VG: To be honest with you, I got up there, and the first thing that went through my mind was “This ain’t that high.” (laughs) I swear, that’s what I said! I go “This ain’t that high.” And then I said to myself, “I gotta hit that table.” Then when we were up there, we were jogging for footing, you know. There was no footing. Most people don’t know that that was supposed to be a superplex. He was gonna go, and I was gonna go. He couldn’t get his footing. I just said, “F*ck it, throw me off. Throw me off.” He didn’t want to do that. He grabbed me and he said, “F*ck it – here we go.” And he just grabbed me and pulled me down. I tried to flip out as far as I could, not trying to squish him. I don’t even think I hit the table; I don’t remember. All I know is when I hit, I was glad it was over.
It looked like you totally missed it.
VG: Yeah, I didn’t hit the table. I clipped him with my back on his chest. Everyone thinks I landed on his head – I didn’t. It was on his chest. I mean I am sorry that he got hurt, but as Jack said, shit happens. I just wish that it would have went right, because I’ve heard good reviews and I’ve heard bad reviews, you know, that that kind of stuff don’t belong in pro wrestling. But, you know, Mankind goes off a cage and gets worldwide glory. I go off, and it’s a f*ck-up. I think it was just as good as his cage thing.
Do you think that if you continue to do this, it may shorten your career?
VG: No. I fear nothing except responsibility. And I finally did it, though. (waves his wedding ring) I just got married on April 21st. It was great. I went home; a lot of people were wondering where I was the last two weeks. That’s where I was.
Congratulations.
VG: Thanks.
Who’s your toughest opponent ever?
VG: That’s a tough one, I’ve had a lot of them. Al Snow is pretty good, me and him had it pretty good. Of course New Jack, but that’s not wres… (stops mid-word, laughs) I’d say Balls (Mahoney), Balls is a good one. Actually the toughest I think I had in my career was Tommy “Wildfire” Rich. Doug Gilbert – Doug Gilbert’s the one who gave me my tattoos (refers to the small tattoo of stitches on his right cheekbone). We were fighting in a match and we were carried away. I grabbed a pitcher and hit him with it. He got mad, hit a beer bottle, and cut me up. We went and started shooting, then we calmed it down, got back in the ring and finished the match. But he cut me open real good, and that’s how I got my tattoo on my face. It covered up the scar. Most people think, “Oh, he pencils it in,” but it’s a real tattoo, everybody! Here’s my other one (turns to reveal a tattoo of Japanese writing on the back of his neck – the phrase translates into “insane”)
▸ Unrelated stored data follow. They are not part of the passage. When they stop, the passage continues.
Organism: Musa acuminata
Source: MapMan bin assignment (PLAZA 5.0)

Genes assigned to this bin (1):
- Ma02_g19570

MapMan bin: Protein modification > methylation > glutamate O-carboxy-methyltransferase
Identifier: 18.10.1
Parent terms: is a Protein modification > methylation
# Citrate cycle (TCA cycle) - Bradyrhizobium barranii subsp. barranii
KEGG pathway bban00020
Organism: Bradyrhizobium barranii subsp. barranii (Prokaryotes > Bacteria > Alphaproteobacteria > Bradyrhizobium)
Class: Metabolism > Carbohydrate metabolism

[Citrate cycle (TCA cycle, Krebs cycle) (module M00009, complete in this genome)]
1. Acetyl-CoA + Oxaloacetate <=> Citrate. Citrate + CoA <=> Acetyl-CoA + H2O + Oxaloacetate (R00351, EC 2.3.3.1). Catalysed by citrate synthase: gltA (J4G43_029200), J4G43_050240, J4G43_050245.
2. Citrate <=> Isocitrate. Citrate <=> cis-Aconitate + H2O (R01325, EC 4.2.1.3). Catalysed by aconitate hydratase A / 2-methylisocitrate dehydratase: acnA (J4G43_002060). Then: Isocitrate <=> cis-Aconitate + H2O (R01900, EC 4.2.1.3). Catalysed by aconitate hydratase A / 2-methylisocitrate dehydratase: acnA. Alternatively: Citrate <=> Isocitrate (R01324, EC 4.2.1.3). Catalysed by aconitate hydratase A / 2-methylisocitrate dehydratase: acnA.
3. Isocitrate => 2-Oxoglutarate. Isocitrate + NADP+ <=> Oxalosuccinate + NADPH + H+ (R01899, EC 1.1.1.42). Catalysed by isocitrate dehydrogenase: J4G43_034360. Then: Oxalosuccinate <=> 2-Oxoglutarate + CO2 (R00268, EC 1.1.1.42). Catalysed by isocitrate dehydrogenase: J4G43_034360. Alternatively: Isocitrate + NADP+ <=> 2-Oxoglutarate + CO2 + NADPH + H+ (R00267, EC 1.1.1.42). Catalysed by isocitrate dehydrogenase: J4G43_034360.
4. 2-Oxoglutarate + Enzyme N6-(lipoyl)lysine => [Dihydrolipoyllysine-residue succinyltransferase] S-succinyldihydrolipoyllysine. 2-Oxoglutarate + Thiamin diphosphate <=> 3-Carboxy-1-hydroxypropyl-ThPP + CO2 (R00621, EC 1.2.4.2). Catalysed by 2-oxoglutarate dehydrogenase E1 component: J4G43_002130. Then: 3-Carboxy-1-hydroxypropyl-ThPP + Enzyme N6-(lipoyl)lysine <=> [Dihydrolipoyllysine-residue succinyltransferase] S-succinyldihydrolipoyllysine + Thiamin diphosphate (R03316, EC 1.2.4.2). Catalysed by 2-oxoglutarate dehydrogenase E1 component: J4G43_002130. Alternatively: 2-Oxoglutarate + Enzyme N6-(lipoyl)lysine <=> [Dihydrolipoyllysine-residue succinyltransferase] S-succinyldihydrolipoyllysine + CO2 (R01700, EC 1.2.4.2). Catalysed by 2-oxoglutarate dehydrogenase E1 component: J4G43_002130.
5. [Dihydrolipoyllysine-residue succinyltransferase] S-succinyldihydrolipoyllysine <=> Succinyl-CoA + Enzyme N6-(dihydrolipoyl)lysine. Succinyl-CoA + Enzyme N6-(dihydrolipoyl)lysine <=> CoA + [Dihydrolipoyllysine-residue succinyltransferase] S-succinyldihydrolipoyllysine (R02570, EC 2.3.1.61). Catalysed by 2-oxoglutarate dehydrogenase E2 component (dihydrolipoamide succinyltransferase): odhB (J4G43_002135).
6. Enzyme N6-(dihydrolipoyl)lysine <=> Enzyme N6-(lipoyl)lysine. Enzyme N6-(dihydrolipoyl)lysine + NAD+ <=> Enzyme N6-(lipoyl)lysine + NADH + H+ (R07618, EC 1.8.1.4). Catalysed by dihydrolipoyl dehydrogenase: lpdA (J4G43_002150), lpdA (J4G43_028915).
Alternative to steps 4-5: 2-Oxoglutarate <=> Succinyl-CoA. 2 Reduced ferredoxin + Succinyl-CoA + CO2 + 2 H+ <=> 2 Oxidized ferredoxin + 2-Oxoglutarate + CoA (R01197, EC 1.2.7.11, 1.2.7.3). Catalysed by 2-oxoglutarate/2-oxoacid ferredoxin oxidoreductase subunit alpha: J4G43_041525; 2-oxoglutarate/2-oxoacid ferredoxin oxidoreductase subunit beta: J4G43_041530.
7. Succinyl-CoA <=> Succinate. ATP + Succinate + CoA <=> ADP + Orthophosphate + Succinyl-CoA (R00405, EC 6.2.1.5). Catalysed by succinyl-CoA synthetase alpha subunit: sucD (J4G43_002125); succinyl-CoA synthetase beta subunit: sucC (J4G43_002115).
8. Succinate <=> Fumarate. Quinone + Succinate <=> Hydroquinone + Fumarate (R02164, EC 1.3.5.1). Catalysed by succinate dehydrogenase flavoprotein subunit: sdhA (J4G43_001790); succinate dehydrogenase iron-sulfur subunit: J4G43_001785; succinate dehydrogenase cytochrome b subunit: sdhC (J4G43_001800); succinate dehydrogenase membrane anchor subunit: sdhD (J4G43_001795).
9. Fumarate <=> (S)-Malate. (S)-Malate <=> Fumarate + H2O (R01082, EC 4.2.1.2). Catalysed by fumarate hydratase, class I: J4G43_034765; fumarate hydratase, class II: fumC (J4G43_038740).
10. (S)-Malate => Oxaloacetate. (S)-Malate + NAD+ <=> Oxaloacetate + NADH + H+ (R00342, EC 1.1.1.37). Catalysed by malate dehydrogenase: mdh (J4G43_002110). Alternatively: (S)-Malate + Quinone <=> Oxaloacetate + Hydroquinone (R00361, EC 1.1.5.4). Catalysed by malate dehydrogenase (quinone): mqo (J4G43_019670).

[Pyruvate oxidation, pyruvate => acetyl-CoA (module M00307, complete in this genome)]
1. Pyruvate + Thiamin diphosphate => 2-(alpha-Hydroxyethyl)thiamine diphosphate. Pyruvate + Thiamin diphosphate <=> 2-(alpha-Hydroxyethyl)thiamine diphosphate + CO2 (R00014, EC 1.2.4.1). Catalysed by pyruvate dehydrogenase E1 component subunit alpha: pdhA (J4G43_028945); pyruvate dehydrogenase E1 component subunit beta: J4G43_028940; pyruvate dehydrogenase E1 component: J4G43_016205.
2. 2-(alpha-Hydroxyethyl)thiamine diphosphate + Enzyme N6-(lipoyl)lysine <=> [Dihydrolipoyllysine-residue acetyltransferase] S-acetyldihydrolipoyllysine + Thiamin diphosphate (R03270, EC 1.2.4.1). Catalysed by pyruvate dehydrogenase E1 component subunit alpha: pdhA; pyruvate dehydrogenase E1 component subunit beta: J4G43_028940; pyruvate dehydrogenase E1 component: J4G43_016205.
3. [Dihydrolipoyllysine-residue acetyltransferase] S-acetyldihydrolipoyllysine <=> Acetyl-CoA + Enzyme N6-(dihydrolipoyl)lysine. Acetyl-CoA + Enzyme N6-(dihydrolipoyl)lysine <=> CoA + [Dihydrolipoyllysine-residue acetyltransferase] S-acetyldihydrolipoyllysine (R02569, EC 2.3.1.12). Catalysed by pyruvate dehydrogenase E2 component (dihydrolipoyllysine-residue acetyltransferase): J4G43_028925.
Alternative to steps 1-3: Pyruvate => Acetyl-CoA. Pyruvate + CoA + NAD+ <=> Acetyl-CoA + CO2 + NADH + H+ (R00209, EC 1.2.1.104). Catalysed by pyruvate dehydrogenase E1 component subunit alpha: pdhA; pyruvate dehydrogenase E1 component subunit beta: J4G43_028940; pyruvate dehydrogenase E1 component: J4G43_016205; dihydrolipoyl dehydrogenase: lpdA; pyruvate dehydrogenase E2 component (dihydrolipoyllysine-residue acetyltransferase): J4G43_028925. Alternatively: 2 Reduced ferredoxin + Acetyl-CoA + CO2 + 2 H+ <=> 2 Oxidized ferredoxin + Pyruvate + CoA (R01196, EC 1.2.7.11). Catalysed by 2-oxoglutarate/2-oxoacid ferredoxin oxidoreductase subunit alpha: J4G43_041525; 2-oxoglutarate/2-oxoacid ferredoxin oxidoreductase subunit beta: J4G43_041530.
4. Enzyme N6-(dihydrolipoyl)lysine <=> Enzyme N6-(lipoyl)lysine. Reaction R07618 (lpdA), as in step 6 of module M00009.

[Further reactions]
Oxaloacetate => Phosphoenolpyruvate. ATP + Oxaloacetate <=> ADP + Phosphoenolpyruvate + CO2 (R00341, EC 4.1.1.49). Catalysed by phosphoenolpyruvate carboxykinase (ATP): J4G43_048740.

[Modules complete in this genome]
Citrate cycle, first carbon oxidation, oxaloacetate => 2-oxoglutarate (M00010)
Citrate cycle, second carbon oxidation, 2-oxoglutarate => oxaloacetate (M00011)
Gluconeogenesis, oxaloacetate => fructose-6P (M00003)
Citrate cycle (TCA cycle, Krebs cycle) (M00009)
Pyruvate oxidation, pyruvate => acetyl-CoA (M00307)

Where do you see yourself five years from now?
VG: Hopefully surpassing Mankind, you know. If given the opportunity, and that’s the key word – opportunity. But the thing is if they get their head out of their ass and use me, it would be nice to be able to show my talents to a different audience. But believe it or not, I love it here just as much, if not better.
If you were a foreign object, what would you be and why?
VG: (laughs) I don’t know, that’s a weird one. Foreign object? Probably a pizza cutter – why, because I like pizza. I don’t know! I really don’t have an answer for that one.
Anything else you’d like to add?
VG: I wish that they (the WWF) would have gave me more of a chance. I wish they would have gave me more of a chance to show my talents. A chance to bump – I never got a bump, period. I never got to do anything, and I was executed before I even got a chance up there. Most people don’t know the real story; I don’t care to tell the story. But I wish I had the opportunity to go back and show my talents.
I’m getting the impression bumps are a pretty big thing to you.
VG: Yeah. To me, like I say, it’s just another day at the office. I mean, I used to say I’m indestructible; nothing hurts me. I haven’t had anything hurt me yet, thank God, knock on wood. But when I started in the business I said to myself there’s only one Mankind. What if there was someone else like him, you know? No one bumps like him. I want to be like him in a sense, but I’m not him. Everyone says, “Oh, you’re gonna be a likeness to him,” or whatever. I’ve been hearing that throughout my entire career. I’m not him – I’m Vic Grimes.